Even developments close to railways, which tend to be more resilient, are not immune. As many as 34 such housing estates have seen their prices fall between January and July this year, according to Centaline, which tracked 56 projects close to MTR stations.

“Transactions in the secondary market have shrunk significantly recently, mainly due to the inevitable interest rate hikes in Hong Kong and the developers’ frequent launches of new properties at low prices,” said Louis Chan, Asia-Pacific ­vice-chairman and chief executive of the residential division at Centaline.

“Even the most popular properties along the railway lines have experienced declines in both price and transaction volume.”

Financial Secretary Paul Chan mo-po recently told the Post that commercial banks in the city will have no choice but to raise their prime rates, but are not likely to do so at the scale and pace of the Federal Reserve.

Tung Chung Crescent, by Tung Chung MTR station, experienced the biggest drop in prices this year, a decline of 21 per cent from January to HK$10,599 (US$1,350) per square foot in July. This was followed by Ultima, a project close to Ho Man Tin Station, and The Victoria Towers near Austin station, where prices sank 18 per cent and 13 per cent respectively.
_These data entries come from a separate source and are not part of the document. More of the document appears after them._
# Pp3c1_32480 targets

Organism: Physcomitrella patens
Source: PlantRegMap
Method: promoter scan with the factor's binding motif, no further support

Genes with the motif in their promoter (699):
Pp3c10_7600, Pp3c26_10360, Pp3c1_12760, Pp3c18_11010, Pp3c25_9580, Pp3c4_21530, Pp3c4_24960, Pp3c3_33320, Pp3c2_36080, Pp3c1_27140, Pp3c5_23450, Pp3c8_13280, Pp3c12_14540, Pp3c23_13750, Pp3c2_18826, Pp3c23_3520, Pp3c17_13590, Pp3c11_1010, Pp3c20_8040, Pp3c16_21430, Pp3c8_13270, Pp3c7_5450, Pp3c22_21460, Pp3c11_19540, Pp3c26_11890,
Pp3c14_26520, Pp3c20_2460, Pp3c13_1670, Pp3c22_14280, Pp3c2_9940, Pp3c15_19010, Pp3c8_14960, Pp3c19_10440, Pp3c10_20700, Pp3c16_2690, Pp3c18_20530, Pp3c10_11520, Pp3c21_4230, Pp3c9_24570, Pp3c24_9660, Pp3s32_220, Pp3c22_1030, Pp3c11_12080, Pp3c7_19160, Pp3c1_21790, Pp3c4_4790, Pp3c26_10790, Pp3c13_4860, Pp3c23_13840, Pp3c20_16230,
Pp3c8_17790, Pp3c11_18140, Pp3c3_5480, Pp3c17_12730, Pp3c24_13730, Pp3c2_35860, Pp3c8_16000, Pp3c1_30570, Pp3c16_11750, Pp3c16_14340, Pp3c18_8820, Pp3c3_22700, Pp3c2_32520, Pp3c10_9370, Pp3c1_36129, Pp3c6_19110, Pp3c5_18580, Pp3c14_11277, Pp3c2_28248, Pp3c23_10930, Pp3c13_3389, Pp3c20_321, Pp3c19_15000, Pp3c20_21820, Pp3c2_1270,
Pp3c4_28230, Pp3c21_18130, Pp3c5_25220, Pp3c22_8690, Pp3c6_16810, Pp3c4_27971, Pp3c14_10250, Pp3c9_5440, Pp3c14_14170, Pp3c1_24090, Pp3c3_33150, Pp3c11_10660, Pp3c23_12580, Pp3c15_4420, Pp3c17_18540, Pp3c14_4000, Pp3c4_13920, Pp3c6_10400, Pp3c9_20160, Pp3c20_21940, Pp3c16_2470, Pp3s34_504, Pp3c2_25680, Pp3c9_10789, Pp3c4_25410,
Pp3c12_18160, Pp3c6_6890, Pp3c11_23750, Pp3c19_5210, Pp3c4_21030, Pp3c10_6170, Pp3c2_16830, Pp3c8_4392, Pp3c12_8320, Pp3c24_5347, Pp3c13_6849, Pp3c4_27990, Pp3c20_4050, Pp3c10_13530, Pp3c3_24230, Pp3c23_9210, Pp3c1_40540, Pp3c3_31328, Pp3c1_28780, Pp3c17_16210, Pp3c18_20531, Pp3c20_14420, Pp3c1_3760, Pp3c12_22849, Pp3c18_19700,
Pp3c1_110, Pp3c13_19370, Pp3c21_8500, Pp3c9_25800, Pp3c3_33400, Pp3c7_7920, Pp3c13_24150, Pp3c11_22610, Pp3c21_16640, Pp3c15_2630, Pp3c24_7171, Pp3c6_16630, Pp3c14_7280, Pp3c21_5380, Pp3c24_15970, Pp3c24_20200, Pp3c12_4400, Pp3c2_24060, Pp3c20_8620, Pp3c8_5410, Pp3c17_11180, Pp3c14_20570, Pp3c11_11910, Pp3c27_7700, Pp3c3_2620,
Pp3c10_9960, Pp3c3_29010, Pp3c21_4531, Pp3c10_2740, Pp3c4_21690, Pp3c26_7190, Pp3c5_25280, Pp3c1_3771, Pp3c9_3650, Pp3c10_9100, Pp3c7_20170, Pp3c24_14040, Pp3c6_7149, Pp3c1_3770, Pp3c10_20060, Pp3c4_10610, Pp3c1_22500, Pp3c6_102, Pp3c20_6350, Pp3c26_5960, Pp3c1_30550, Pp3s32_300, Pp3c13_14280, Pp3c17_10780, Pp3c3_31400,
Pp3c15_2290, Pp3c24_10500, Pp3c3_6980, Pp3c21_19940, Pp3c25_6240, Pp3c9_16100, Pp3c4_31750, Pp3c4_2640, Pp3c2_10220, Pp3c1_27020, Pp3c4_30620, Pp3c10_19160, Pp3c9_4140, Pp3c12_11320, Pp3c19_17170, Pp3c19_12060, Pp3c1_14230, Pp3c24_8060, Pp3c23_10180, Pp3c25_10830, Pp3c17_5160, Pp3c4_21510, Pp3c14_8070, Pp3c4_23310, Pp3c23_16220,
Pp3c13_16370, Pp3c25_14630, Pp3c15_400, Pp3c21_9720, Pp3c13_8540, Pp3c20_16030, Pp3c22_17777, Pp3c7_25260, Pp3c25_13030, Pp3c15_10740, Pp3c19_4790, Pp3c23_13690, Pp3c16_18940, Pp3c11_4640, Pp3c4_30689, Pp3c21_3770, Pp3c2_8840, Pp3c10_21630, Pp3c20_8050, Pp3c14_18790, Pp3c9_6640, Pp3c11_24550, Pp3c11_730, Pp3c22_8470, Pp3c14_11460,
Pp3c27_2580, Pp3c1_7030, Pp3s32_10, Pp3c1_25060, Pp3c17_350, Pp3c22_16110, Pp3c12_14950, Pp3c12_9310, Pp3c2_14220, Pp3c15_6620, Pp3c27_290, Pp3c3_26360, Pp3c22_17210, Pp3c3_12341, Pp3c17_2560, Pp3c6_700, Pp3c12_9690, Pp3c4_6460, Pp3c4_12600, Pp3c6_23720, Pp3c11_11790, Pp3c1_11090, Pp3c6_17860, Pp3c19_5710, Pp3c3_31340,
Pp3c5_120, Pp3c2_2740, Pp3c19_6080, Pp3c10_17480, Pp3c5_10389, Pp3c21_14790, Pp3c7_1960, Pp3c21_14690, Pp3c9_2830, Pp3c3_26590, Pp3c4_13040, Pp3c21_3140, Pp3c17_21540, Pp3c19_20530, Pp3c14_19430, Pp3c5_10370, Pp3c22_5320, Pp3c7_24880, Pp3c4_29910, Pp3c4_28750, Pp3c1_6930, Pp3c24_11640, Pp3c7_23980, Pp3s64_120, Pp3c9_26060,
Pp3c21_19130, Pp3c22_7540, Pp3c7_12990, Pp3c23_6440, Pp3c14_25480, Pp3c1_17230, Pp3c11_6370, Pp3c14_5410, Pp3c4_12030, Pp3c19_8060, Pp3c6_26420, Pp3c11_16930, Pp3c4_17290, Pp3c15_4460, Pp3c17_9580, Pp3c15_1210, Pp3c7_20010, Pp3c7_9270, Pp3c10_7240, Pp3c11_2320, Pp3c16_25600, Pp3c20_14400, Pp3c23_6210, Pp3c14_3360, Pp3c15_11030,
Pp3c1_25080, Pp3c12_15000, Pp3c2_16040, Pp3c5_15750, Pp3c11_19970, Pp3c14_1430, Pp3c4_21680, Pp3c11_17240, Pp3c10_20900, Pp3c27_3614, Pp3c5_22560, Pp3c14_3680, Pp3c21_19850, Pp3c15_19130, Pp3c24_15800, Pp3c22_14490, Pp3c1_2390, Pp3c9_6470, Pp3c6_17160, Pp3c8_6500, Pp3c8_4020, Pp3c3_21490, Pp3c6_26412, Pp3c21_9120, Pp3c4_3520,
Pp3c13_16650, Pp3c2_22478, Pp3c10_24460, Pp3c19_6660, Pp3c1_30790, Pp3c15_24290, Pp3c4_21140, Pp3c5_2760, Pp3c19_6070, Pp3c16_4660, Pp3c7_3610, Pp3c1_41310, Pp3c3_1270, Pp3c26_2180, Pp3c20_16710, Pp3c6_4000, Pp3c1_33220, Pp3c3_32670, Pp3c5_28950, Pp3c14_14340, Pp3c14_5690, Pp3c14_20581, Pp3c1_24790, Pp3c10_20920, Pp3c11_19210,
Pp3c2_12240, Pp3c12_3080, Pp3c27_2240, Pp3c5_10580, Pp3c7_5050, Pp3c9_16170, Pp3c4_27548, Pp3c15_3820, Pp3c10_9120, Pp3c1_27120, Pp3c11_2750, Pp3c2_19842, Pp3c18_12940, Pp3c15_4650, Pp3c10_2626, Pp3c14_2680, Pp3c3_28540, Pp3c25_4940, Pp3c23_15190, Pp3c16_21680, Pp3c10_2450, Pp3c16_16910, Pp3c20_11760, Pp3c11_20520, Pp3c2_23750,
Pp3c11_10320, Pp3c4_29470, Pp3c16_9979, Pp3c9_4143, Pp3c2_11650, Pp3c1_12850, Pp3c18_18500, Pp3c20_18340, Pp3c10_2540, Pp3c2_30940, Pp3c24_19480, Pp3c24_4050, Pp3c24_4720, Pp3c7_24720, Pp3c8_18470, Pp3c19_8070, Pp3c10_12120, Pp3c19_8620, Pp3c1_10220, Pp3c13_8060, Pp3c11_9440, Pp3c13_2470, Pp3c21_17680, Pp3c8_13810, Pp3c16_21440,
Pp3c8_24140, Pp3c6_100, Pp3c14_25620, Pp3c7_26740, Pp3c27_2180, Pp3c19_4420, Pp3c17_4890, Pp3c4_9670, Pp3c6_4640, Pp3c3_26570, Pp3c11_3150, Pp3c6_22600, Pp3c6_28670, Pp3c16_7110, Pp3c27_1720, Pp3c16_12020, Pp3s32_200, Pp3c22_22950, Pp3c4_4690, Pp3c20_16650, Pp3c21_8170, Pp3c12_3470, Pp3c20_2600, Pp3c3_35890, Pp3c1_39520,
Pp3c3_5490, Pp3c26_1960, Pp3c12_11290, Pp3c6_5660, Pp3c10_19370, Pp3c20_2020, Pp3c17_14740, Pp3c15_4570, Pp3c1_36120, Pp3c4_17260, Pp3c3_23430, Pp3c23_21779, Pp3c5_15420, Pp3c4_24420, Pp3c1_12715, Pp3c3_11780, Pp3c22_3310, Pp3c7_21000, Pp3c20_3610, Pp3c3_33330, Pp3c7_19559, Pp3c4_25180, Pp3c13_13170, Pp3c15_22000, Pp3c4_29379,
Pp3s30_680, Pp3c14_19420, Pp3c1_27160, Pp3c5_22006, Pp3c17_20250, Pp3c15_23750, Pp3c3_29530, Pp3c1_6920, Pp3c1_22490, Pp3c14_11400, Pp3c1_3750, Pp3c7_23340, Pp3c21_22400, Pp3c15_5750, Pp3c3_1910, Pp3c16_14130, Pp3c7_12970, Pp3c5_26440, Pp3c4_8340, Pp3c27_2440, Pp3c14_19810, Pp3c14_4010, Pp3c22_10010, Pp3c24_13380, Pp3c11_10580,
Pp3c3_21790, Pp3c11_13500, Pp3c15_22760, Pp3c3_330, Pp3c19_17160, Pp3c3_28520, Pp3c12_15290, Pp3c2_13860, Pp3c6_4630, Pp3c5_9070, Pp3c7_23870, Pp3c1_18470, Pp3c9_15370, Pp3c2_10530, Pp3c23_15920, Pp3c3_11300, Pp3c19_19380, Pp3c26_3500, Pp3c4_17670, Pp3c15_21090, Pp3c8_24163, Pp3c19_21240, Pp3c13_16730, Pp3c24_18890, Pp3c4_810,
Pp3c16_21510, Pp3c20_20510, Pp3c12_7680, Pp3c4_21630, Pp3c22_22960, Pp3c4_29870, Pp3c27_1830, Pp3c17_4670, Pp3c18_4560, Pp3c20_14620, Pp3c4_31660, Pp3c3_13670, Pp3c18_11000, Pp3c26_12420, Pp3c2_16039, Pp3c15_19370, Pp3c2_22470, Pp3c1_36760, Pp3c11_23749, Pp3c12_14760, Pp3c4_27949, Pp3c17_2160, Pp3c1_27150, Pp3c9_9290, Pp3c15_22580,
Pp3c1_7837, Pp3c2_31930, Pp3c10_14640, Pp3c18_6510, Pp3c2_25000, Pp3c16_7480, Pp3c10_10230, Pp3c26_8300, Pp3c9_6690, Pp3c3_1990, Pp3c19_14230, Pp3c24_8130, Pp3c21_6600, Pp3c9_4760, Pp3c6_6109, Pp3c14_6590, Pp3c2_2590, Pp3c14_10980, Pp3c3_22280, Pp3c11_7720, Pp3c1_15160, Pp3c7_13690, Pp3c17_9830, Pp3c22_16400, Pp3s64_134,
Pp3c7_5640, Pp3c4_2410, Pp3c25_9610, Pp3c24_16520, Pp3c7_17948, Pp3c8_24160, Pp3c19_3560, Pp3c7_7210, Pp3c8_3900, Pp3c4_28080, Pp3c2_4880, Pp3c22_20980, Pp3c13_2440, Pp3c13_14270, Pp3c1_27970, Pp3c16_7030, Pp3c9_23290, Pp3c1_34680, Pp3c20_2900, Pp3c17_4870, Pp3c15_23900, Pp3c21_13840, Pp3c4_8470, Pp3c12_9300, Pp3c16_11760,
Pp3c2_25950, Pp3c12_24560, Pp3c25_1160, Pp3c4_14442, Pp3c16_22910, Pp3c21_2499, Pp3c4_15850, Pp3c16_7020, Pp3c11_7880, Pp3c21_6740, Pp3c24_13850, Pp3c7_20710, Pp3c19_12720, Pp3c24_16040, Pp3c7_9140, Pp3c10_23600, Pp3c2_17720, Pp3c17_3220, Pp3c13_22180, Pp3c11_2580, Pp3c26_10400, Pp3c1_21783, Pp3c27_5100, Pp3c7_24000, Pp3c1_12730,
Pp3c12_18540, Pp3c15_25860, Pp3c17_20730, Pp3c11_22620, Pp3c11_8491, Pp3c21_5590, Pp3c1_8280, Pp3c4_15650, Pp3c2_5210, Pp3c7_5381, Pp3c2_33000, Pp3c2_16250, Pp3c15_6622, Pp3c7_15210, Pp3c13_13290, Pp3c6_5430, Pp3c7_9290, Pp3c2_36170, Pp3c26_3590, Pp3c4_11860, Pp3c2_33310, Pp3c2_23170, Pp3c21_6390, Pp3c9_740, Pp3c2_23680,
Pp3s196_20, Pp3c4_16220, Pp3c4_20520, Pp3c1_23160, Pp3c21_10620, Pp3c18_21273, Pp3c16_2420, Pp3c6_28980, Pp3c4_21500, Pp3c5_10600, Pp3c1_33410, Pp3c1_37230, Pp3c12_23790, Pp3c7_9260, Pp3c17_10889, Pp3c5_10960, Pp3c3_32790, Pp3c11_731, Pp3c17_21479, Pp3c11_16960, Pp3c16_2030, Pp3c4_21590, Pp3c5_6869, Pp3c17_13850, Pp3c8_5910,
Pp3c19_2600, Pp3c1_12120, Pp3c19_11850, Pp3c10_4860, Pp3c11_4920, Pp3c3_36040, Pp3c19_8062, Pp3c6_12940, Pp3c12_20960, Pp3c21_16550, Pp3c17_18910, Pp3c13_3400, Pp3c23_6990, Pp3c1_37250, Pp3c20_14730, Pp3c10_13060, Pp3c17_23500, Pp3c12_7837, Pp3c15_12510, Pp3c6_13900, Pp3c3_9610, Pp3c21_2521, Pp3c3_29580, Pp3c7_26600, Pp3c6_29000,
Pp3c16_4900, Pp3c12_13650, Pp3c15_14540, Pp3c9_6880, Pp3c24_14840, Pp3c5_1791, Pp3c24_6340, Pp3c3_12330, Pp3c15_23370, Pp3c23_12050, Pp3c3_36440, Pp3c7_5960, Pp3c25_9600, Pp3c10_21160, Pp3c26_14650, Pp3c9_6680, Pp3c27_8249, Pp3c26_4930, Pp3c25_1090, Pp3c10_20870, Pp3c20_12500, Pp3c18_4140, Pp3c3_3140, Pp3c15_12515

Across the 56 developments with proximity to stations, there were only 319 second-hand deals last month, a 19-month low and a long way off the 870 transactions in the same period last year. The number of railway projects that saw no transactions during the month increased to three.
Homeowners across the board are suffering bigger losses when selling their flats. For example, Harbour Glory in North Point saw a flat measuring 1,595 square feet change hands last week at HK$52.5 million, a loss of HK$6 million, according to Centaline.

A unit measuring 832 square feet at Fleur Pavilia in North Point went for HK$20 million, a loss of HK$2.36 million last week, according to Century 21 Northern Mid-Level Property.


“The continuous correction in home prices has attracted buyers to hunt for bargains,” said Sammy Po, CEO of Midland Realty’s residential division for Hong Kong and Macau.

Valuations of lived-in homes also remained weak, according to the Centa Valuation Index (CVI), a weekly gauge that tracks major banks’ valuations of used units in 133 housing estates compiled by Centaline.


It has recovered for the last two weeks after sinking to just 15.2 points, the lowest since March, in the week ended July 17. A CVI below 40 indicates a bearish view of the market and a downward trend in home prices, while one above 60 points indicates a bullish trajectory.

For instance, the value of a flat measuring 548 square feet at Kingswood Villas’ Locwood Court fell 4.9 per cent in one month to HK$5.85 million in early August, the lowest since February 2021, according to an online valuation by HSBC.